La disinformazione sul coronavirus in India ha avuto un forte impatto sulle minoranze religiose e le loro pratiche. La stessa fonte ha riportato un caso dove una folla di Indù ha interrotto il funerale di un dottore cristiano in un cimitero, protestando perché la sepoltura del corpo avrebbe “infettato tutto il vicinato”. A causa della folla inferocita, la famiglia del defunto ha dovuto seppellire il corpo in un cimitero Indù in una località più remota. Anche i musulmani sono stati accusati di essere untori della pandemia. Il quotidiano britannico Guardian ha
riportato un episodio di violenza accaduto nella zona nord-ovest di Nuova Deli contro un musulmano, Mehboob Ali: una folla Indù lo ha trascinato in un campo e violentemente picchiato con bastoni. Ali stava tornando a casa da una giornata di ritiro religioso e la folla lo ha accusato di essere parte di una cospirazione islamica per diffondere il virus tra gli Indù.

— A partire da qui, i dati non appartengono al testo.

Boundary reactions, intracellular, both ways: beta-D-fructofuranose 1,6-bisphosphate; 3-hydroxy-2-oxopropyl phosphate; D-glyceraldehyde 3-phosphate; ethanol; adenosine 5'-{3-[1-(3-carbamoylpyridinio)-1,4-anhydro-D-ribitol-5-yl] diphosphate}; acetaldehyde; adenosine 5'-{3-[1-(3-carbamoyl-1,4-dihydropyridin-1-yl)-1,4-anhydro-D-ribitol-5-yl] diphosphate}; H(+); pyruvate; 3-[(4-amino-2-methylpyrimidin-5-yl)methyl]-5-[2-(diphosphooxy)ethyl]-4-methyl-1,3-thiazol-3-ium; 3-[(4-amino-2-methylpyrimidin-5-yl)methyl]-2-(1-hydroxyethyl)-5-(2-diphosphoethyl)-4-methyl-1,3-thiazol-3-ium; dioxidocarbon; Enzyme N6-(lipoyl)lysine; [Dihydrolipoyllysine-residue acetyltransferase] S-acetyldihydrolipoyllysine; 3'-phosphonatoadenosine 5'-(3-{(3R)-4-[(3-{[2-(acetylsulfanyl)ethyl]amino}-3-oxopropyl)amino]-3-hydroxy-2,2-dimethyl-4-oxobutyl} diphosphate); Enzyme N6-(dihydrolipoyl)lysine; 3'-phosphonatoadenosine 5'-{3-[(3R)-3-hydroxy-2,2-dimethyl-4-oxo-4-({3-oxo-3-[(2-sulfanylethyl)amino]propyl}amino)butyl] diphosphate}; ATP(3-); adenosine 5'-(trihydrogen diphosphate); phosphoenolpyruvic acid; (2R)-3-hydroxy-2-(phosphonatooxy)propanoate; H2O; (2R)-2-hydroxy-3-(phosphonatooxy)propanoate; phosphate; (2R)-2-hydroxy-1-oxopropane-1,3-diyl bis(phosphate); beta-D-fructofuranose 6-phosphate; Protein N(pi)-phospho-L-histidine; D-glucose; Protein histidine; alpha-D-glucopyranose 6-phosphate; D-glucopyranose 1-phosphate; beta-D-glucopyranose 6- phosphate; beta-D-glucopyranose; alpha-D-glucose; 4-hydroxyphenyl beta-D-glucopyranoside; arbutin 6-phosphate; salicin; 2-(hydroxymethyl)phenyl 6-O-phosphono-beta-D-glucopyranoside; hydroquinone; salicyl alcohol; 2-oxobutanedioic acid; acetate; 5'-O-phosphonatoadenosine; diphosphate; butanedioic acid; acceptor; (2E)-but-2-enedioic acid; hydrogen donor; 2-oxopentanedioic acid; 3-[(4-amino-2-methylpyrimidin-5-yl)methyl]-2-(3-carboxy-1-hydroxypropyl)-5-(2-diphosphoethyl)-4-methyl-1,3-thiazol-3-ium; [Dihydrolipoyllysine-residue succinyltransferase] S-succinyldihydrolipoyllysine; 3'-phosphonatoadenosine 5'-{3-[(3R)-4-{[3-({2-[(3-carboxylatopropanoyl)sulfanyl]ethyl}amino)-3-oxopropyl]amino}-3-hydroxy-2,2-dimethyl-4-oxobutyl]diphosphate}; 1-oxopropane-1,2,3-tricarboxylate; isocitrate; 2'-O-phosphonatoadenosine 5'-{3-[1-(3-carbamoylpyridinio)-1,4-anhydro-D-ribitol-5-yl] diphosphate}; 2'-O-phosphonatoadenosine 5'-{3-[1-(3-carbamoyl-1,4-dihydropyridin-1-yl)-1,4-anhydro-D-ribitol-5-yl] diphosphate}; (2S)-2-hydroxybutanedioate; cis-aconitate; citric acid; 3-deoxy-6-O-phosphonato-D-erythro-hex-2-ulosonate; 2-deoxy-D-erythro-pentose 5-phosphate; 2-deoxy-D-erythro-pentose; 2-deoxy-D-ribose 1-phosphate; D-ribose 5-phosphate; 5-O-phosphono-alpha-D-ribofuranose 1-(trihydrogen diphosphate); D-ribose 1-phosphate; D-ribose; 7-O-phosphonato-D-altro-hept-2-ulose; D-xylulose 5-phosphate; 5-O-phosphonato-D-ribulose; D-erythrose 4-phosphate; 6-O-phosphonato-D-gluconate; [(2R,3S,4S,5R)-3,4,5-trihydroxy-6-oxooxan-2-yl]methyl phosphate; 3-deoxy-D-erythro-hex-2-ulosonate; D-gluconate; a ubiquinone; D-glucono-1,5-lactone; a ubiquinol; 2-dehydro-D-gluconate; 6-O-phosphonato-L-xylo-hex-3-ulosonate; L-xylulose 5-phosphate; L-xylo-hex-3-ulosonate; L-arabinose; L-ribulose; L-ribulose 5-phosphate; D-ribulose; D-xylulose; L-xylulose; D-xylo-pentose; UTP (3-); uridine 5'-[3-D-glucopyranosyl diphosphate]; UDP-alpha-D-glucuronate; D-glucuronic acid; D-lyxo-hex-5-ulofuranosonate; D-mannonic acid; D-altronate; D-galactopyranuronic acid; D-tagaturonate; (4R,5S)-4,5,6-trihydroxy-2,3-dioxohexanoate; pectin; methanol; [(1->4)-alpha-D-galacturonosyl]n; 4-deoxy-L-threo-hex-5-ulosuronic acid; (4S)-4,6-dihydroxy-2,5-dioxohexanoate; L-xylulose 1-(dihydrogen phosphate); glycolaldehyde; D-arabino-hex-2-ulose; D-fructose 1-(dihydrogen phosphate); D-mannitol; D-mannitol 1-phosphate; D-mannose; D-mannose 6-(dihydrogen phosphate); D-mannose 1-phosphate; GDP-L-fucose; guanosine 5'-[3-(6-deoxy-alpha-D-lyxo-hexopyranosyl-4-ulose) diphosphate]; guanosine 5'-[3-(alpha-D-mannopyranosyl) diphosphate]; guanosine 5'-(trihydrogen diphosphate); 6-O-phosphonato-D-glucitol; D-glucitol; D-glyceraldehyde; L-rhamnopyranose; L-rhamnulose; 6-deoxy-L-sorbose 1-phosphate; (2S)-2-hydroxypropanal; L-rhamnonate; 3,6-dideoxy-L-erythro-hex-2-ulosonate; L-fuculose; 6-deoxy-alpha-L-galactopyranose 1-(dihydrogen phosphate); L-sorbose 1-(dihydrogen phosphate); L-fucose; 2-(alpha-D-mannopyranosyloxy)-3-(phosphonatooxy)propanoate; (2R)-3-hydroxy-2-(alpha-D-mannopyranosyloxy)propanoate; D-galactitol 1-phosphate; D-tagatofuranose 6-phosphate; galactitol; stachyose; raffinose; D-galactose; D-tagatofuranose 1,6-bis(phosphate); 5'-O-[({[(hydroxyphosphinato)oxy]phosphinato}oxy)phosphinato]cytidine; cytidine 5'-(trihydrogen diphosphate); uridine 5'-(trihydrogen diphosphate); 5'-O-[({[(hydroxyphosphinato)oxy]phosphinato}oxy)phosphinato]inosine; inosine 5'-(trihydrogen diphosphate); 3-deoxy-6-O-phosphonato-D-threo-hex-2-ulosonate; D-Gal alpha 1->6D-Gal alpha 1->6D-Glucose; melibiose; sucrose; 3-beta-D-galactosyl-sn-glycerol; glycerol.
- YNR008W_folding [endoplasmic reticulum] -> r_2928_rvs_complex [cytoplasm]. r_2928_rvs_complex_formation, no gene assigned.
- YNR008W_folding [endoplasmic reticulum] -> r_2929_fwd_complex [cytoplasm]. r_2929_fwd_complex_formation, no gene assigned.
- YNR008W_folding [endoplasmic reticulum] -> r_2929_rvs_complex [cytoplasm]. r_2929_rvs_complex_formation, no gene assigned.
- YNR008W_folding [endoplasmic reticulum] -> r_2930_fwd_complex [cytoplasm]. r_2930_fwd_complex_formation, no gene assigned.
- YNR008W_folding [endoplasmic reticulum] -> r_2930_rvs_complex [cytoplasm]. r_2930_rvs_complex_formation, no gene assigned.
- YNR008W_folding [endoplasmic reticulum] -> r_2931_fwd_complex [cytoplasm]. r_2931_fwd_complex_formation, no gene assigned.
- YNR008W_folding [endoplasmic reticulum] -> r_2931_rvs_complex [cytoplasm]. r_2931_rvs_complex_formation, no gene assigned.
- YNR008W_folding [endoplasmic reticulum] -> r_2932_fwd_complex [cytoplasm]. r_2932_fwd_complex_formation, no gene assigned.
- YNR008W_folding [endoplasmic reticulum] -> r_2932_rvs_complex [cytoplasm]. r_2932_rvs_complex_formation, no gene assigned.
- YNR008W_folding [endoplasmic reticulum] -> r_2933_fwd_complex [cytoplasm]. r_2933_fwd_complex_formation, no gene assigned.
- YNR008W_folding [endoplasmic reticulum] -> r_2933_rvs_complex [cytoplasm]. r_2933_rvs_complex_formation, no gene assigned.
- YNR008W_folding [endoplasmic reticulum] -> r_2934_fwd_complex [cytoplasm]. r_2934_fwd_complex_formation, no gene assigned.
- YNR008W_folding [endoplasmic reticulum] -> r_2934_rvs_complex [cytoplasm]. r_2934_rvs_complex_formation, no gene assigned.
- YNR008W_folding [endoplasmic reticulum] -> r_2935_fwd_complex [cytoplasm]. r_2935_fwd_complex_formation, no gene assigned.
- YNR008W_folding [endoplasmic reticulum] -> r_2935_rvs_complex [cytoplasm]. r_2935_rvs_complex_formation, no gene assigned.
- YNR008W_folding [endoplasmic reticulum] -> r_2936_fwd_complex [cytoplasm]. r_2936_fwd_complex_formation, no gene assigned.
- YNR008W_folding [endoplasmic reticulum] -> r_2936_rvs_complex [cytoplasm]. r_2936_rvs_complex_formation, no gene assigned.
- YNR008W_folding [endoplasmic reticulum] -> r_2937_fwd_complex [cytoplasm]. r_2937_fwd_complex_formation, no gene assigned.
- YNR008W_folding [endoplasmic reticulum] -> r_2937_rvs_complex [cytoplasm]. r_2937_rvs_complex_formation, no gene assigned.
- YNR008W_folding [endoplasmic reticulum] -> r_2938_fwd_complex [cytoplasm]. r_2938_fwd_complex_formation, no gene assigned.
- YNR008W_folding [endoplasmic reticulum] -> r_2938_rvs_complex [cytoplasm]. r_2938_rvs_complex_formation, no gene assigned.
- YNR008W_folding [endoplasmic reticulum] -> r_2939_fwd_complex [cytoplasm]. r_2939_fwd_complex_formation, no gene assigned.
- YNR008W_folding [endoplasmic reticulum] -> r_2939_rvs_complex [cytoplasm]. r_2939_rvs_complex_formation, no gene assigned.
- YNR008W_folding [endoplasmic reticulum] -> r_2940_fwd_complex [cytoplasm]. r_2940_fwd_complex_formation, no gene assigned.
- YNR008W_folding [endoplasmic reticulum] -> r_2940_rvs_complex [cytoplasm]. r_2940_rvs_complex_formation, no gene assigned.
- YNR008W_folding [endoplasmic reticulum] -> r_2941_fwd_complex [cytoplasm]. r_2941_fwd_complex_formation, no gene assigned.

Gli aggressori lo hanno poi portato di forza in un tempio Indù nelle vicinanze e gli hanno intimato di rinunciare alla sua religione. Questi sono solo alcuni esempi che rappresentano la punta dell’iceberg di come il coronavirus ha avuto un impatto tremendo su comunità e minoranze religiose nel mondo. La violenza basata sul credo religioso non può essere più ignorata, e il prezzo pagato da uomini, donne e bambini la cui dignità umana viene calpestata a causa della loro fede è troppo alto.

Il coronavirus ha solo intensificato la pressione esercitata su comunità e minoranze religiose. È ora che gli stati si assumano pienamente quella responsabilità primaria di proteggere i diritti dell’individuo e assicurarsi che la loro fede non li renda vulnerabili ad attacchi violenti.